Wednesday, March 15, 2017
Why is the Phoenix program so successful? As the operation’s Director of Programs, Nate McCready has an answer.
“A lot of recovery is deficit-based,” he says. Other programs revolve around ‘this is what’s wrong; this is what you have to fix.’ “But at Phoenix,” he explains, “you’re a person with strengths when you get here.”
The benefit of working from strengths is something that McCready profoundly believes. A former director of programs at the Abbotsford Salvation Army, he is a person in recovery himself. Now clean and sober for 15 years he remembers his own time in treatment and recalls it being driven by the clock. “The model is usually ‘we have this big mess to clean up and if we can get you from minus 4 when you start to ‘zero’ we’ve done quite well.’”
Even after he earned his diploma in professional counselling McCready could see how the people he referred to treatment sometimes struggled under the constraints of such a deficit-based system. “As a counsellor, I would send people to Phoenix when they couldn’t find success elsewhere,” he says.
For all of these reasons, McCready prefers the Phoenix model of practice, which is more comprehensive, focusing on all aspects of help that people need.
“People can be here for the time they need,” he says. “They aren’t rushed out of treatment.” Some people move on to transitional or even residential housing. “What I really appreciate is that there’s a continuum of care here. You can come from the detox down the street with your clothes in a garbage bag and through our programs you can become employed and own a home. It’s pretty amazing.”

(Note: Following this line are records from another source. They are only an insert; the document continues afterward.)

Organism: Medicago truncatula
Source: MapMan bin assignment (PLAZA 5.0)

Lactoyl-glutathione lyase (8):
Medtr2g023500, Medtr3g110185, Medtr4g039890, Medtr4g057685, Medtr4g132260, Medtr4g132270, Medtr6g087120, Medtr8g102980

Hydroxy-acyl-glutathione hydrolase (3):
Medtr2g099090 Medtr4g068100 Medtr5g068440

Glutathione-independent glyoxalase (1):
Medtr3g064140

D-lactate dehydrogenase (1):
Medtr7g107050

MapMan bin: Cellular respiration > glycolysis > methylglyoxal degradation
Identifier: 2.1.2
Parent terms: is a Cellular respiration > glycolysis
Child terms with annotated genes: Cellular respiration > glycolysis > methylglyoxal degradation > lactoyl-glutathione lyase (GLX1) (8); Cellular respiration > glycolysis > methylglyoxal degradation > hydroxy-acyl-glutathione hydrolase (GLX2) (3); Cellular respiration > glycolysis > methylglyoxal degradation > glutathione-independent glyoxalase (GLY-III) (1); Cellular respiration > glycolysis > methylglyoxal degradation > D-lactate dehydrogenase (1)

Right now, McCready’s biggest hope is that the Phoenix model can be grown to support other populations. Currently, it’s set up to serve men but he believes the model could be expanded to serve other groups such as women, youth and First Nations people. “We have the model and it would need to be tweaked,” he says, “but let’s tweak it.”
Asked to recall a meaningful experience with a resident McCready describes recently meeting with a man who was considering leaving treatment early. “I spent an hour with him listening to his story and hearing about how he was feeling vulnerable and overwhelmed. But he also told me that every time he felt vulnerable, he needed to run.
“I was able to help him see that this would be just another example of him running. And I believe he stayed because we could offer him what he needed.”